Burger King regional manager Manpreet Walia said the chain's new restaurant on Rangitikei St, Palmerston North, would open on December 20.

The public were welcome from about 9am after Mr Lees-Galloway had officially opened it, he said.

Massey University Associate Professor Jane Coad, a nutrition expert, said she was shocked to hear the news.

"It's not consistent with someone concerned about health.

"We have got to think about the fact that we have one of the highest rates of obesity in the OECD."

The fact that all three of the new burger restaurants in Palmerston North - Burger King, Carl's Jr and Wendy's - were on arterial routes was another concern, she said.

"[Companies] don't just put them there for fun, it's because they sell more.

"The more outlets there are, the higher the consumption."

Prof Coad said the budget for obesity prevention programmes had already been cut, sponsorship by fast-food companies for school events was high, and questions had to be raised about why a health spokesman would be involved in the opening of a burger restaurant. Mr Lees-Galloway dismissed Prof Coad's concerns and said he would use the opening as a platform to give a message that fast food restaurants should adopt a policy of food labelling in a traffic-light system so customers could make informed choices.

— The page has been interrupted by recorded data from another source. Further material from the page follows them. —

MP_INCREASED_PANCREATIC_ISLET_CELL_APOPTOSIS
Mus musculus, MSigDB 2026.2.Mm, Mammalian Phenotype Ontology

increase in the number of pancreatic islet cells undergoing programmed cell death

Exact source: MP:0014121

Members (14):
- Aldh1b1 (aldehyde dehydrogenase 1 family, member B1)
- Tgfbi (transforming growth factor, beta induced)
- Kcnh6 (potassium voltage-gated channel, subfamily H (eag-related), member 6)
- Bad (BCL2-associated agonist of cell death)
- Cd38 (CD38 antigen)
- Col5a3 (collagen, type V, alpha 3)
- Sec61a1 (SEC61 translocon subunit alpha 1)
- Pdx1 (pancreatic and duodenal homeobox 1)
- Clock (clock circadian regulator)
- Alx3 (aristaless-like homeobox 3)
- Uox (urate oxidase)
- Upk1a (uroplakin 1A)
- Ins2 (insulin II)
- Lepr (leptin receptor)
# negative thymic T cell selection

Organism: Macaca mulatta
Source: Gene Ontology annotations
Aspect: biological process
Evidence codes: IBA biological aspect of ancestor; IEA electronic annotation

The process of elimination of immature T cells in the thymus which react strongly with self-antigens.

Genes annotated directly (4):
- GLI3 (GLI family zinc finger 3): involved in, IEA
- AIRE (autoimmune regulator): involved in, IBA
- SHH (sonic hedgehog signaling molecule): involved in, IEA
- CCR7 (C-C motif chemokine receptor 7): involved in, IEA

Identifier: GO:0045060
Synonyms: negative thymic T lymphocyte selection; negative thymic T-cell selection; negative thymic T-lymphocyte selection
Parent terms: is a negative T cell selection; is a thymic T cell selection
GO term: nerve growth factor receptor activity
Species: Mus musculus
Database: Gene Ontology annotations
Description: Combining with nerve growth factor (NGF), to prevent apoptosis in neurons and promote nerve growth, or to initiate a change in cell activity.
Identifier: GO:0010465
Synonyms: beta-nerve growth factor receptor activity; NGF receptor activity
Parent terms: is a neurotrophin receptor activity
Aspect: molecular function
Evidence codes: IEA electronic annotation; ISO sequence orthology; ISS sequence or structural similarity

Genes annotated directly (2):
- Ntrk1 (neurotrophic tyrosine kinase, receptor, type 1): enables, ISS; IEA; ISO
- Sort1 (sortilin 1): enables, ISO
# retinitis pigmentosa 20

Organism: Danio rerio
Source: Alliance of Genome Resources disease annotations
Evidence codes: IEA electronic annotation

A retinitis pigmentosa that has material basis in mutation in the RPE65 gene on chromosome 1p31.

Associated genes (3):
- rpe65a (retinoid isomerohydrolase RPE65 a): implicated via orthology, IEA based on RPE65 (Hsa), Rpe65 (Mmu)
- rpe65b (retinoid isomerohydrolase RPE65 b): implicated via orthology, IEA based on RPE65 (Hsa), Rpe65 (Mmu)
- rpe65c (retinoid isomerohydrolase RPE65 c): implicated via orthology, IEA based on RPE65 (Hsa), Rpe65 (Mmu)

Identifier: DOID:0110353
Synonyms: RP20
Parent terms: is a autosomal recessive disease; is a retinitis pigmentosa
negative regulation of protein-containing complex assembly (GO:0031333)
Mus musculus, miEAA, GO Annotations indirect mature

microRNAs (74):
mmu-miR-362-3p, mmu-miR-133a-3p, mmu-miR-466f-3p, mmu-miR-24-3p, mmu-miR-145a-5p, mmu-miR-344d-3p, mmu-miR-466q, mmu-miR-448-5p, mmu-miR-324-3p, mmu-miR-301b-3p, mmu-miR-3065-5p, mmu-miR-211-5p, mmu-miR-129-1-3p, mmu-miR-3064-3p, mmu-miR-124-3p, mmu-miR-15a-5p, mmu-miR-335-3p, mmu-miR-693-5p, mmu-miR-330-5p, mmu-miR-205-5p, mmu-miR-665-3p, mmu-miR-20a-5p, mmu-miR-290a-5p, mmu-miR-669f-3p, mmu-miR-1896,
mmu-miR-3110-5p, mmu-miR-149-5p, mmu-miR-694, mmu-miR-3473d, mmu-miR-191-5p, mmu-miR-29b-3p, mmu-miR-129-2-3p, mmu-miR-329-3p, mmu-miR-344-3p, mmu-miR-3085-3p, mmu-miR-410-3p, mmu-miR-709, mmu-miR-30e-5p, mmu-miR-466o-3p, mmu-miR-1195, mmu-miR-674-5p, mmu-miR-495-3p, mmu-miR-1192, mmu-miR-7b-5p, mmu-miR-3470b, mmu-miR-5125, mmu-miR-3099-3p, mmu-miR-125b-2-3p, mmu-miR-204-5p, mmu-miR-3089-5p,
mmu-miR-758-3p, mmu-miR-590-3p, mmu-miR-669c-3p, mmu-miR-3058-5p, mmu-miR-804, mmu-miR-3064-5p, mmu-miR-155-5p, mmu-miR-215-5p, mmu-miR-466l-3p, mmu-miR-132-3p, mmu-miR-224-5p, mmu-miR-26a-5p, mmu-miR-344e-3p, mmu-miR-681, mmu-miR-466m-3p, mmu-miR-297a-5p, mmu-miR-362-5p, mmu-miR-324-5p, mmu-miR-467f, mmu-miR-292a-5p, mmu-miR-1a-3p, mmu-miR-340-5p, mmu-miR-17-5p, mmu-miR-706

He said he was opening a new Palmerston North business that had created jobs.

"Primarily I have been asked to open a business in my electorate and I'm happy to do that."

Prof Coad said jobs were important, but the health of the population was just as important.

"You don't want jobs at any cost," she said.

Mr Lees-Galloway said people needed to be realistic about fast food and it was better to promote a message of restraint rather than prohibition.

"I've never seen that work in any area of health to reduce harm."

He said he was well aware of the obesity problem but there needed to be a realistic approach as people were going to eat fast food anyway.

Education along with moderation was the answer, he said.

He said he did not think Burger King had looked at getting him, as the associate health spokesman, to open the restaurant as an endorsement, nor would he open a cigarette manufacturing plant just because it brought in jobs.

"I think they have just asked their local MP to open a local business ... and cigarettes do not feature anywhere in a balanced diet."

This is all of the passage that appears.